++++ Exercise input

Path2Models BMID000000142715: Aflatoxin biosynthesis
Organism: Desulfitobacterium dehalogenans (strain ATCC 51507 / DSM 9161 / JW/IU-DC1)
1 reaction and 3 genes.
The model assigns no subsystems; reactions are grouped by the KEGG pathway of their KEGG reaction. Arrows are two-way because the pipeline did not curate directions.

1. Acetyl-CoA:carbon-dioxide ligase (ADP-forming), EC 6.4.1.2
   H(+) + malonyl-CoA(5-) + ADP + phosphate <-> acetyl-CoA(4-) + ATP + bicarbonate  (intracellular)
   Genes: Desde_1928 or Desde_1929 or Desde_2945
   KEGG R00742
Bifidobacterium_longum_subsp__infantis_ATCC_15697_=_JCM_1222_SEED_model (SysBioChalmers/nomenclature-toolbox): genome-scale metabolic model of Bifidobacterium longum
File Bifidobacterium_longum_subsp__infantis_ATCC_15697.xml in the GitHub repository SysBioChalmers/nomenclature-toolbox.

The model has 915 reactions, 998 metabolites and 533 genes. Metabolites by compartment: cytosol 813, boundary 94, extracellular space 91.
The model file names no subsystems; reactions are grouped by the subsystem or pathway that their identifiers have in BiGG, VMH, KEGG or MetaCyc.

Subsystems (reactions, genes):
- Reactions with no subsystem: 274, 192
- Transport: 102, 77
- Exchange and demand reactions: 93, 0
- Purine metabolism: 42, 34
- Pyrimidine metabolism: 32, 33
- Glycine, serine and threonine metabolism: 18, 20
- Phenylalanine, tyrosine and tryptophan biosynthesis: 17, 15
- Lipopolysaccharide biosynthesis: 16, 0
- Porphyrin and chlorophyll metabolism: 14, 3
- Cysteine and methionine metabolism: 13, 10
- Folate biosynthesis: 13, 8
- Glycolysis / Gluconeogenesis: 13, 15
- Arginine and proline metabolism: 13, 10
- Amino sugar and nucleotide sugar metabolism: 12, 18
- Terpenoid backbone biosynthesis: 12, 7
- Nicotinate and nicotinamide metabolism: 12, 13
- Histidine metabolism: 11, 11
- Pentose phosphate pathway: 11, 13
- Galactose metabolism: 10, 9
- Starch and sucrose metabolism: 10, 11
- Pantothenate and CoA biosynthesis: 10, 7
- Alanine, aspartate and glutamate metabolism: 9, 16
- Lysine biosynthesis: 9, 8
- Valine, leucine and isoleucine biosynthesis: 9, 7
- Fatty acid biosynthesis: 9, 5
- Pentose and glucuronate interconversions: 8, 7
- Vitamin B6 metabolism: 8, 6
- Riboflavin metabolism: 8, 5
- One carbon pool by folate: 8, 5
- Ubiquinone and other terpenoid-quinone biosynthesis: 8, 2
- Thiamine metabolism: 7, 6
- Citrate cycle (TCA cycle): 6, 5
- Peptidoglycan biosynthesis: 6, 5
- Streptomycin biosynthesis: 5, 2
- Glycerophospholipid metabolism: 4, 3
- Pyruvate metabolism: 4, 7
- Propanoate metabolism: 4, 4
- D-Glutamine and D-glutamate metabolism: 3, 3
- Valine, leucine and isoleucine degradation: 3, 1
- Carbon fixation in photosynthetic organisms: 3, 3
- Taurine and hypotaurine metabolism: 2, 2
- superpathway of chorismate metabolism: 2, 1
- D-Alanine metabolism: 2, 1
- Inositol phosphate metabolism: 2, 1
- Phenylalanine metabolism: 2, 3
- Glycerolipid metabolism: 2, 2
- Glutathione metabolism: 2, 3
- long-chain fatty acid activation: 2, 4
- Nitrogen metabolism: 2, 1
- Lipid A-core biosynthesis (E. coli K-12): 2, 0
- Lipoic acid metabolism: 1, 1
- pentose phosphate pathway (oxidative branch) I: 1, 1
- S-adenosyl-L-methionine cycle I: 1, 1
- Methane metabolism: 1, 1
- Aminobenzoate degradation: 1, 1
- Butanoate metabolism: 1, 4
- glycerol degradation I: 1, 1
- ophiobolin F biosynthesis: 1, 1
- Fructose and mannose metabolism: 1, 1
- ATP biosynthesis: 1, 5
- Butirosin and neomycin biosynthesis: 1, 1
- superpathway of purine nucleotides de novo biosynthesis II: 1, 1
- Glyoxylate and dicarboxylate metabolism: 1, 1
- superpathway of histidine, purine, and pyrimidine biosynthesis: 1, 4
- aerobic respiration I (cytochrome c): 1, 2
- enterobacterial common antigen biosynthesis: 1, 1
- rubber biosynthesis: 1, 1
- Carbon fixation pathways in prokaryotes: 1, 2
- (aminomethyl)phosphonate degradation: 1, 1
- aminopropanol phosphate biosynthesis II: 1, 0
- Tropane, piperidine and pyridine alkaloid biosynthesis: 1, 0
- Lysine degradation: 1, 0
- trehalose biosynthesis I: 1, 0
- L-isoleucine degradation I: 1, 0
- L-leucine degradation I: 1, 0
- D-arabinose degradation II: 1, 0

Biomass reaction GramNegativeBiomass auto biomass: 0.010648 Dianteisoheptadecanoylphosphatidylglycerol + 0.00309647 FAD + 0.00309647 2-Demethylmenaquinone 8 + 0.241799 L-Isoleucine + 0.50987 Glycine + 0.010648 Diisoheptadecanoylphosphatidylethanolamine + 0.00309647 NADP + 0.427934 L-Alanine + Protein biosynthesis + 0.0761465 L-Cysteine + 0.010648 Diisoheptadecanoylphosphatidylglycerol + 0.00309647 Zn2+ + 0.0250106 core oligosaccharide lipid A + 35.5403 H2O + 0.127801 L-Methionine + 0.154519 L-Phenylalanine + 0.0191793 dGTP + 0.0250106 Peptidoglycan polymer (n subunits) + 0.120677 L-Tyrosine + 0.00309647 CoA + 0.010648 Dianteisoheptadecanoylphosphatidylethanolamine + 0.00309647 Siroheme + 0.135407 GTP + 0.00309647 Cl- + 0.00309647 5-Methyltetrahydrofolate + 0.184355 L-Proline + 0.0908319 UTP + 0.00309647 Tetrahydrofolate + 0.00309647 Cu2+ + 0.352233 L-Valine + 0.010648 Stearoylcardiolipin (B. subtilis) + 0.00309647 10-Formyltetrahydrofolate + 0.375389 L-Leucine + 0.00309647 Spermidine + 0.00309647 Mn2+ + 0.00309647 Mg + 0.200831 L-Aspartate + 0.211073 L-Threonine + 0.285438 L-Lysine + 0.00309647 Putrescine + 0.00309647 Sulfate + 0.010648 Phosphatidylglycerol dioctadecanoyl + 0.010648 Isoheptadecanoylcardiolipin (B. subtilis) + 0.0792636 L-Histidine + 0.0472019 L-Tryptophan + RNA transcription + 0.00309647 TPP + 0.200831 L-Asparagine + 0.0250106 Bactoprenyl diphosphate + 0.179456 L-Serine + 0.219088 L-Glutamine + DNA replication + 0.00309647 Riboflavin + 0.00309647 Ca2+ + 0.0191793 dCTP + 0.00309647 Fe2+ + 0.010648 Anteisoheptadecanoylcardiolipin (B. subtilis) + 0.00309647 GSH + 0.00309647 Pyridoxal phosphate + 0.00309647 NAD + 0.00309647 Calomide + 0.00309647 Menaquinone 8 + 0.0128588 TTP + 0.00309647 Co2+ + 0.00309647 K+ + 0.0128588 dATP + 0.00309647 Ubiquinone-8 + 40.1102 ATP + 0.00309647 fe3 + 0.00309647 ACP + 0.00309647 S-Adenosyl-L-methionine + 0.0841036 CTP + 0.010648 phosphatidylethanolamine dioctadecanoyl + 0.246697 L-Arginine + 0.00309647 Heme + 0.219088 L-Glutamate => 40 ADP + 0.0250106 Peptidoglycan polymer (n-1 subunits) + 0.00309647 Dimethylbenzimidazole + 40 H+ + 0.00309647 Cobinamide + 0.00309647 apo-ACP + Biomass + 0.484594 PPi + 39.9969 Phosphate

++++++++

### Task objective
All records shown above must be set down again verbatim.

### Response box
Path2Models BMID000000142715: Aflatoxin biosynthesis
Organism: Desulfitobacterium dehalogenans (strain ATCC 51507 / DSM 9161 / JW/IU-DC1)
1 reaction and 3 genes.
The model assigns no subsystems; reactions are grouped by the KEGG pathway of their KEGG reaction. Arrows are two-way because the pipeline did not curate directions.

1. Acetyl-CoA:carbon-dioxide ligase (ADP-forming), EC 6.4.1.2
   H(+) + malonyl-CoA(5-) + ADP + phosphate <-> acetyl-CoA(4-) + ATP + bicarbonate  (intracellular)
   Genes: Desde_1928 or Desde_1929 or Desde_2945
   KEGG R00742
Bifidobacterium_longum_subsp__infantis_ATCC_15697_=_JCM_1222_SEED_model (SysBioChalmers/nomenclature-toolbox): genome-scale metabolic model of Bifidobacterium longum
File Bifidobacterium_longum_subsp__infantis_ATCC_15697.xml in the GitHub repository SysBioChalmers/nomenclature-toolbox.

The model has 915 reactions, 998 metabolites and 533 genes. Metabolites by compartment: cytosol 813, boundary 94, extracellular space 91.
The model file names no subsystems; reactions are grouped by the subsystem or pathway that their identifiers have in BiGG, VMH, KEGG or MetaCyc.

Subsystems (reactions, genes):
- Reactions with no subsystem: 274, 192
- Transport: 102, 77
- Exchange and demand reactions: 93, 0
- Purine metabolism: 42, 34
- Pyrimidine metabolism: 32, 33
- Glycine, serine and threonine metabolism: 18, 20
- Phenylalanine, tyrosine and tryptophan biosynthesis: 17, 15
- Lipopolysaccharide biosynthesis: 16, 0
- Porphyrin and chlorophyll metabolism: 14, 3
- Cysteine and methionine metabolism: 13, 10
- Folate biosynthesis: 13, 8
- Glycolysis / Gluconeogenesis: 13, 15
- Arginine and proline metabolism: 13, 10
- Amino sugar and nucleotide sugar metabolism: 12, 18
- Terpenoid backbone biosynthesis: 12, 7
- Nicotinate and nicotinamide metabolism: 12, 13
- Histidine metabolism: 11, 11
- Pentose phosphate pathway: 11, 13
- Galactose metabolism: 10, 9
- Starch and sucrose metabolism: 10, 11
- Pantothenate and CoA biosynthesis: 10, 7
- Alanine, aspartate and glutamate metabolism: 9, 16
- Lysine biosynthesis: 9, 8
- Valine, leucine and isoleucine biosynthesis: 9, 7
- Fatty acid biosynthesis: 9, 5
- Pentose and glucuronate interconversions: 8, 7
- Vitamin B6 metabolism: 8, 6
- Riboflavin metabolism: 8, 5
- One carbon pool by folate: 8, 5
- Ubiquinone and other terpenoid-quinone biosynthesis: 8, 2
- Thiamine metabolism: 7, 6
- Citrate cycle (TCA cycle): 6, 5
- Peptidoglycan biosynthesis: 6, 5
- Streptomycin biosynthesis: 5, 2
- Glycerophospholipid metabolism: 4, 3
- Pyruvate metabolism: 4, 7
- Propanoate metabolism: 4, 4
- D-Glutamine and D-glutamate metabolism: 3, 3
- Valine, leucine and isoleucine degradation: 3, 1
- Carbon fixation in photosynthetic organisms: 3, 3
- Taurine and hypotaurine metabolism: 2, 2
- superpathway of chorismate metabolism: 2, 1
- D-Alanine metabolism: 2, 1
- Inositol phosphate metabolism: 2, 1
- Phenylalanine metabolism: 2, 3
- Glycerolipid metabolism: 2, 2
- Glutathione metabolism: 2, 3
- long-chain fatty acid activation: 2, 4
- Nitrogen metabolism: 2, 1
- Lipid A-core biosynthesis (E. coli K-12): 2, 0
- Lipoic acid metabolism: 1, 1
- pentose phosphate pathway (oxidative branch) I: 1, 1
- S-adenosyl-L-methionine cycle I: 1, 1
- Methane metabolism: 1, 1
- Aminobenzoate degradation: 1, 1
- Butanoate metabolism: 1, 4
- glycerol degradation I: 1, 1
- ophiobolin F biosynthesis: 1, 1
- Fructose and mannose metabolism: 1, 1
- ATP biosynthesis: 1, 5
- Butirosin and neomycin biosynthesis: 1, 1
- superpathway of purine nucleotides de novo biosynthesis II: 1, 1
- Glyoxylate and dicarboxylate metabolism: 1, 1
- superpathway of histidine, purine, and pyrimidine biosynthesis: 1, 4
- aerobic respiration I (cytochrome c): 1, 2
- enterobacterial common antigen biosynthesis: 1, 1
- rubber biosynthesis: 1, 1
- Carbon fixation pathways in prokaryotes: 1, 2
- (aminomethyl)phosphonate degradation: 1, 1
- aminopropanol phosphate biosynthesis II: 1, 0
- Tropane, piperidine and pyridine alkaloid biosynthesis: 1, 0
- Lysine degradation: 1, 0
- trehalose biosynthesis I: 1, 0
- L-isoleucine degradation I: 1, 0
- L-leucine degradation I: 1, 0
- D-arabinose degradation II: 1, 0

Biomass reaction GramNegativeBiomass auto biomass: 0.010648 Dianteisoheptadecanoylphosphatidylglycerol + 0.00309647 FAD + 0.00309647 2-Demethylmenaquinone 8 + 0.241799 L-Isoleucine + 0.50987 Glycine + 0.010648 Diisoheptadecanoylphosphatidylethanolamine + 0.00309647 NADP + 0.427934 L-Alanine + Protein biosynthesis + 0.0761465 L-Cysteine + 0.010648 Diisoheptadecanoylphosphatidylglycerol + 0.00309647 Zn2+ + 0.0250106 core oligosaccharide lipid A + 35.5403 H2O + 0.127801 L-Methionine + 0.154519 L-Phenylalanine + 0.0191793 dGTP + 0.0250106 Peptidoglycan polymer (n subunits) + 0.120677 L-Tyrosine + 0.00309647 CoA + 0.010648 Dianteisoheptadecanoylphosphatidylethanolamine + 0.00309647 Siroheme + 0.135407 GTP + 0.00309647 Cl- + 0.00309647 5-Methyltetrahydrofolate + 0.184355 L-Proline + 0.0908319 UTP + 0.00309647 Tetrahydrofolate + 0.00309647 Cu2+ + 0.352233 L-Valine + 0.010648 Stearoylcardiolipin (B. subtilis) + 0.00309647 10-Formyltetrahydrofolate + 0.375389 L-Leucine + 0.00309647 Spermidine + 0.00309647 Mn2+ + 0.00309647 Mg + 0.200831 L-Aspartate + 0.211073 L-Threonine + 0.285438 L-Lysine + 0.00309647 Putrescine + 0.00309647 Sulfate + 0.010648 Phosphatidylglycerol dioctadecanoyl + 0.010648 Isoheptadecanoylcardiolipin (B. subtilis) + 0.0792636 L-Histidine + 0.0472019 L-Tryptophan + RNA transcription + 0.00309647 TPP + 0.200831 L-Asparagine + 0.0250106 Bactoprenyl diphosphate + 0.179456 L-Serine + 0.219088 L-Glutamine + DNA replication + 0.00309647 Riboflavin + 0.00309647 Ca2+ + 0.0191793 dCTP + 0.00309647 Fe2+ + 0.010648 Anteisoheptadecanoylcardiolipin (B. subtilis) + 0.00309647 GSH + 0.00309647 Pyridoxal phosphate + 0.00309647 NAD + 0.00309647 Calomide + 0.00309647 Menaquinone 8 + 0.0128588 TTP + 0.00309647 Co2+ + 0.00309647 K+ + 0.0128588 dATP + 0.00309647 Ubiquinone-8 + 40.1102 ATP + 0.00309647 fe3 + 0.00309647 ACP + 0.00309647 S-Adenosyl-L-methionine + 0.0841036 CTP + 0.010648 phosphatidylethanolamine dioctadecanoyl + 0.246697 L-Arginine + 0.00309647 Heme + 0.219088 L-Glutamate => 40 ADP + 0.0250106 Peptidoglycan polymer (n-1 subunits) + 0.00309647 Dimethylbenzimidazole + 40 H+ + 0.00309647 Cobinamide + 0.00309647 apo-ACP + Biomass + 0.484594 PPi + 39.9969 Phosphate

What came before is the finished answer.